Abstract Purpose As LCA is widely applied for benchmarking and decision-making, the need to clarify the ambiguity within fundamental methodological issues is imperative. Nutrient substitution, a subcategory of substitution, where credits are given for secondary fertilizer, is one of the common means to solve multi-functionality in LCA studies. This review aims to unravel the unique challenges associated with nutrient substitution, given the increasing relevance attributed to this topic. Methods A systematic review of LCA studies available in Scopus and Web of Science (WoS) has been conducted. Studies about the recovery of nutrients from waste streams to produce fertilizer were scrutinized. As this review focuses on nutrient substitution methodology, only studies applying substitution for secondary fertilizer were included.
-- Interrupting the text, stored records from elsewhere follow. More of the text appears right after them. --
Transcription factor: DOT1L (DOT1 like histone lysine methyltransferase)
Species: Homo sapiens
Database: ChEA3 tissue library, lymphatic
Content: genes co-expressed with the factor in samples of this tissue

Co-expressed genes (299):
KMT2B, LENG8, SYMPK, REXO1, PHRF1, SRRM2, SBF1, NCOR2, CHERP, TNK2, PPP6R1, PRKD2, FBRS, MYO9B, PRR12, KDM4B, DNM2, BICRA, MED25, DENND4B, STAT6, PLXNA3, AKT2, PRRC2B, ATP13A1,
RAVER1, ANKRD11, FGD2, POLM, MAPK8IP3, SIDT2, PCNX3, UPF1, CIC, SF1, FBRSL1, NSUN5P1, MICAL3, KMT2D, SETD1A, SIN3B, ARHGEF1, PRRC2A, RAPGEF1, TCF3, RABEP2, POU2AF1, TUBGCP6, ATXN2L, PRAG1,
FBXO46, ATP2A3, FAM53B, BRD4, WDFY4, DDX51, SNRNP70, RHBDF2, SUGP2, DCAF15, PLEC, HIP1R, TMEM131, TLE3, SEC16A, MKNK2, EHBP1L1, SMG9, ZMIZ2, PLEKHG2, TMEM86B, SLC12A9, DNHD1, CCDC88B, MAP3K14,
RTEL1-TNFRSF6B, ACIN1, CD19, LINGO3, BTBD2, DMWD, ZNF469, TFEB, ZNF783, MZF1, SAFB2, ARID1A, INO80E, CNOT3, GIGYF1, BTBD6P1, CAPN15, CIITA, PPP6R2, APC2, PIK3C2B, MAU2, SCAF1, EPN1, CPSF7,
ZC3H18, RP11-2C24.9, FZR1, SYVN1, ARHGAP45, NLRC5, TRIM11, MAP4K2, TRAPPC12, CD74, CC2D1A, SIPA1L3, RNF31, ARHGEF2, ABHD16B, DHX37, MYO18A, SETD1B, FOXP4, ANGPTL6, TMC8, RNF44, NPAP1P6, SH2B1, EP400,
PNKP, NRIP2, CD37, FUS, TMEM259, STAG3L5P, ANKMY1, HDAC10, ZNF672, ITPR3, DRD4, PITPNM1, GGA2, PTPN23, JADE2, LARGE2, LRCH4, UNKL, RP11-192H23.4, FHIP2B, STRADA, TBC1D27P, CPNE5, KCNC3, CLCN7,
ARHGAP27, FMNL3, PCSK7, PARVG, CD22, PKD1P1, LPAR5, POM121, ZNF865, DHX34, DTX2, HLA-DQA1, TRRAP, CACTIN, ZDHHC8, MAP3K10, TBC1D22A, DENND3, INTS1, C15orf40, PI4KAP2, CARMIL2, HPS4, SREBF2, DGKD,
WASH5P, FSCN2, STAT2, ILF3, PELP1, PNPLA7, ZBTB12, TRAPPC14, MLLT6, INPPL1, ZC3H4, RFX1, HLA-DOA, HCG4P11, ARID1B, U2AF2, SNAPC4, NBEAL2, SEMA7A, ZNF276, ALDH16A1, TEP1, TAF1C, CLASRP, FCHSD2,
BBS5, BLK, NPIPB11, VAV2, LRWD1, WIZ, TSC22D4, SLC38A10, DDX17, PAX5, SOX10, FCRL1, TRIM66, MFSD12, HSF1, CLIP2, AKAP17A, IQSEC1, ALOX12, INPP5D, CYBC1, HEMK1, TRAK1, ASXL1, AKNA,
CIAO3, ARHGEF18, CSK, ICOSLG, CCDC78, CTB-133G6.1, NPIPA1, RERE, DNAH1, MEN1, UBAP1L, SBNO2, PABPC1L, PUS1, OGG1, DBNL, RUFY4, INF2, TATDN2, FLYWCH1, KHDC4, EP400P1, FP325331.1, IFNLR1, MS4A4E,
BCL9L, FBXO41, CTA-150C2.20, BTN2A2, TBC1D10B, INPP5E, PAN2, QSOX2, MEF2D, RP11-815I9.3, PRSS53, ADAR, ADAM28, SYNGR1, SHISA8, HLA-DQB1, PPIL2, CRB2, RANBP10, KCNN4, IKBKB, ZC3H12D, MS4A1, TSC2, ST6GAL1,
CSNK1G2, PLCXD1, NISCH, PLEKHG7, POU2F2, POLRMT, RAB11FIP4, IKZF3, AHDC1, GRIN3B, TFAP4, CCDC88C, WASH2P, ZNF444, RANBP3, MED22, SYTL1, SEL1L3, HIVEP3, LYL1, NPAP1P4, PCED1A, TNFRSF13C, ZXDC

PRISMA checklist has been used for reporting and completeness check of the review. Results are demonstrated from system modeling and explicit substitution procedure perspectives, supplemented by an investigation on sensitivity analysis. Results and discussion As a general caveat, poor documentation and low transparency have been observed. Substitution has been used to model attributional (ALCA) and consequential LCA (CLCA) systems. The choice of functional unit combined with nutrient substitution in ALCA could attribute impacts to other functions than those studied. The determination of system boundary, especially the incorporation of the Use on Land (UoL) stage and avoided UoL emissions, is not always in accordance with the selected system modeling. Furthermore, there is no consensus on calculating the nutrient substitution rate. Single and aggregated factors comprising internal product quality, external-environmental, and external-societal variables have been identified. A prevalent observation among most studies is the absence of a sensitivity analysis pertaining to the nutrient substitution rate. Conclusion The consistency of nutrient substitution cannot be achieved without an unambiguous definition and connotation of substitution and system modeling. The exclusion of the UoL phase not only limits the scope of a study but also fails to reflect quality differences between primary and secondary products. The key lies in elevating awareness regarding the intricacies of nutrient substitution, which consequently necessitates a rigorous definition and integration of influential factors when calculating substitutability.